What the task requires: From the first line of the records below through the line containing "2. D-4'-Phosphopantothenate =>", copy everything exactly and nothing more.

Source records:
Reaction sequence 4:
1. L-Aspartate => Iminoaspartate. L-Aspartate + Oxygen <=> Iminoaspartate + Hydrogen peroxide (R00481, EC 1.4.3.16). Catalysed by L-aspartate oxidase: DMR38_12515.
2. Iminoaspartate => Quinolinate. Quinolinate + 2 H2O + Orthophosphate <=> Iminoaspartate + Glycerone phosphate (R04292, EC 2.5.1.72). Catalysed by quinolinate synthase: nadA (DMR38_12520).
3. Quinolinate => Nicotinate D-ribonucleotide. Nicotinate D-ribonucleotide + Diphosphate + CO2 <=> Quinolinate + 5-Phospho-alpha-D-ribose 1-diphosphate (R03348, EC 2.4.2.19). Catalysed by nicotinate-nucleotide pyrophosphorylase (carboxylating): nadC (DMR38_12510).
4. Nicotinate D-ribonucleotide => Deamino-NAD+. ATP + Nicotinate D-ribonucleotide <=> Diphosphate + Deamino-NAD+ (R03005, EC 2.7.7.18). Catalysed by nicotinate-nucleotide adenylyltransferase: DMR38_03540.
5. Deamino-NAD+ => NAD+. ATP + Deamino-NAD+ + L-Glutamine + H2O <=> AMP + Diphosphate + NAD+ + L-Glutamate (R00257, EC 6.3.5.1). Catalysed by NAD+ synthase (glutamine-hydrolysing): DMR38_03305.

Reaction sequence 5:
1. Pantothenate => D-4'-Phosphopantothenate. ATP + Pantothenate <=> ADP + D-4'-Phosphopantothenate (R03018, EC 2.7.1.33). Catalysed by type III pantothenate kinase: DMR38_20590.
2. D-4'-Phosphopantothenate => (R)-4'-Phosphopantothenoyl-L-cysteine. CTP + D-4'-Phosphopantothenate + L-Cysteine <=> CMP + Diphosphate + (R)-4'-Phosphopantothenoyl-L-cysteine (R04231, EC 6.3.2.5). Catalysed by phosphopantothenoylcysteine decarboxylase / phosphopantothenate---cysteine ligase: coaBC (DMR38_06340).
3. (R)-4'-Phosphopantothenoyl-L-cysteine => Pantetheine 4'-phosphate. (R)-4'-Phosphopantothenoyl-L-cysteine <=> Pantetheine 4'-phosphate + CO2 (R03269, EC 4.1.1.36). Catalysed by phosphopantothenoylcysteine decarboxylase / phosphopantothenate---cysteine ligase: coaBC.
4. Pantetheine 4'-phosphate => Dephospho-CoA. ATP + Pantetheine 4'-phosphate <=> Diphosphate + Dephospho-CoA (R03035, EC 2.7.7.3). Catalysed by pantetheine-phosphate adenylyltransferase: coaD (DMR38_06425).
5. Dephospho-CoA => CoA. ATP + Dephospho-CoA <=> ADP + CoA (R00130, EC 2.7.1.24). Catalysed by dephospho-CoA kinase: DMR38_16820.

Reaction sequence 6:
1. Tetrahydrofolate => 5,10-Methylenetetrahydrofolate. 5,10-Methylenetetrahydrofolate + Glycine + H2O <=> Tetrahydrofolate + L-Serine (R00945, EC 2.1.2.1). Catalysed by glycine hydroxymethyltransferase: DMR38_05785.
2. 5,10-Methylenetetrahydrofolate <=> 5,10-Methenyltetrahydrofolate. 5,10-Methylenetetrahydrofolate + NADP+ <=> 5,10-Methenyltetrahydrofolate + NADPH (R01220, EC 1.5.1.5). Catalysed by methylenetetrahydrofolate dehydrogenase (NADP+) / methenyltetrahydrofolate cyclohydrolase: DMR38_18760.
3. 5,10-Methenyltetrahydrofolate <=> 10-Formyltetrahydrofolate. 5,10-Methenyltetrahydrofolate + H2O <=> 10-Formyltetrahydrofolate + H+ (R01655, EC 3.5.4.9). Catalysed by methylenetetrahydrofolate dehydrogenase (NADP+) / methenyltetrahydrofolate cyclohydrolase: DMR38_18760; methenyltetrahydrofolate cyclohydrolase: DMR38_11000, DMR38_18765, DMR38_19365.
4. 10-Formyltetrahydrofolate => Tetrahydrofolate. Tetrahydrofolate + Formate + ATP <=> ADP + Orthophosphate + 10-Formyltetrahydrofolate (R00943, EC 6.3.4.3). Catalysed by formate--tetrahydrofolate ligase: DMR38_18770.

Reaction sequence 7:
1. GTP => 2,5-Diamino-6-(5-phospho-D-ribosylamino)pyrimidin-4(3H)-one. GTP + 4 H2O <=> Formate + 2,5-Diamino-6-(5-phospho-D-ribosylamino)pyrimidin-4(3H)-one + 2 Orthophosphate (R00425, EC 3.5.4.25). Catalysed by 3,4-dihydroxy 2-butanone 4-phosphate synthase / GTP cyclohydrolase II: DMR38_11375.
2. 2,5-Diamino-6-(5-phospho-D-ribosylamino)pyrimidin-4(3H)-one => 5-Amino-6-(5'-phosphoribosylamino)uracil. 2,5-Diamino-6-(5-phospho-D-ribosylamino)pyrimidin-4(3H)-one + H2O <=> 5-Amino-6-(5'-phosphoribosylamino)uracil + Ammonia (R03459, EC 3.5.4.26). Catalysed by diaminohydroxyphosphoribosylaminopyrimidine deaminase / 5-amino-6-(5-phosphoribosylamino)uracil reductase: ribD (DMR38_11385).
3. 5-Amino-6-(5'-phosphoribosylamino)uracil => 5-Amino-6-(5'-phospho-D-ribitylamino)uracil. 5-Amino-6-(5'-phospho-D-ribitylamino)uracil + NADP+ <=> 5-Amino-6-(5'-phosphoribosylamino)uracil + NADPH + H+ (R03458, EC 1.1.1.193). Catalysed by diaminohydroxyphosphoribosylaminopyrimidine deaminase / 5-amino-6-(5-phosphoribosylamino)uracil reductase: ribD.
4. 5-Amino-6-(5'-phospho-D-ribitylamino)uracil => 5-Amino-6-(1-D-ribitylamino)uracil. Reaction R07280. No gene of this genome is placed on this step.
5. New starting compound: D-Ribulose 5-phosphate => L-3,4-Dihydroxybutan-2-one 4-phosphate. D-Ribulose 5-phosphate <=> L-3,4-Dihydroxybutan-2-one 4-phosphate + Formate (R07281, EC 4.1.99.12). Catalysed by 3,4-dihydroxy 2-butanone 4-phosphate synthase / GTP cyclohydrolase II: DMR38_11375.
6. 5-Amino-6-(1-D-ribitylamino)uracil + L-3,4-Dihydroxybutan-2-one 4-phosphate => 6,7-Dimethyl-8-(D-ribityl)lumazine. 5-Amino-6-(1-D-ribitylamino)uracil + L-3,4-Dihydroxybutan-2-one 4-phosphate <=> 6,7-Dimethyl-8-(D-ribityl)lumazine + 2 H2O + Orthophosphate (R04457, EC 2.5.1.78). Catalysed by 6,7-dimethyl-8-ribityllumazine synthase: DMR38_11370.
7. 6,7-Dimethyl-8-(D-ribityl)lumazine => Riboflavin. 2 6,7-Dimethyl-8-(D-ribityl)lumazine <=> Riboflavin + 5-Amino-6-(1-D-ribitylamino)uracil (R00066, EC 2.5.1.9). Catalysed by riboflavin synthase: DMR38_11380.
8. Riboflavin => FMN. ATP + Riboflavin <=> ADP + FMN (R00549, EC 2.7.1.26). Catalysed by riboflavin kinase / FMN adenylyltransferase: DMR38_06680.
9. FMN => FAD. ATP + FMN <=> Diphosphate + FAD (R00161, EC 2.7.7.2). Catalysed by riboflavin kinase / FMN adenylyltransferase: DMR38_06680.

Completed task:
Reaction sequence 4:
1. L-Aspartate => Iminoaspartate. L-Aspartate + Oxygen <=> Iminoaspartate + Hydrogen peroxide (R00481, EC 1.4.3.16). Catalysed by L-aspartate oxidase: DMR38_12515.
2. Iminoaspartate => Quinolinate. Quinolinate + 2 H2O + Orthophosphate <=> Iminoaspartate + Glycerone phosphate (R04292, EC 2.5.1.72). Catalysed by quinolinate synthase: nadA (DMR38_12520).
3. Quinolinate => Nicotinate D-ribonucleotide. Nicotinate D-ribonucleotide + Diphosphate + CO2 <=> Quinolinate + 5-Phospho-alpha-D-ribose 1-diphosphate (R03348, EC 2.4.2.19). Catalysed by nicotinate-nucleotide pyrophosphorylase (carboxylating): nadC (DMR38_12510).
4. Nicotinate D-ribonucleotide => Deamino-NAD+. ATP + Nicotinate D-ribonucleotide <=> Diphosphate + Deamino-NAD+ (R03005, EC 2.7.7.18). Catalysed by nicotinate-nucleotide adenylyltransferase: DMR38_03540.
5. Deamino-NAD+ => NAD+. ATP + Deamino-NAD+ + L-Glutamine + H2O <=> AMP + Diphosphate + NAD+ + L-Glutamate (R00257, EC 6.3.5.1). Catalysed by NAD+ synthase (glutamine-hydrolysing): DMR38_03305.

Reaction sequence 5:
1. Pantothenate => D-4'-Phosphopantothenate. ATP + Pantothenate <=> ADP + D-4'-Phosphopantothenate (R03018, EC 2.7.1.33). Catalysed by type III pantothenate kinase: DMR38_20590.
2. D-4'-Phosphopantothenate => (R)-4'-Phosphopantothenoyl-L-cysteine. CTP + D-4'-Phosphopantothenate + L-Cysteine <=> CMP + Diphosphate + (R)-4'-Phosphopantothenoyl-L-cysteine (R04231, EC 6.3.2.5). Catalysed by phosphopantothenoylcysteine decarboxylase / phosphopantothenate---cysteine ligase: coaBC (DMR38_06340).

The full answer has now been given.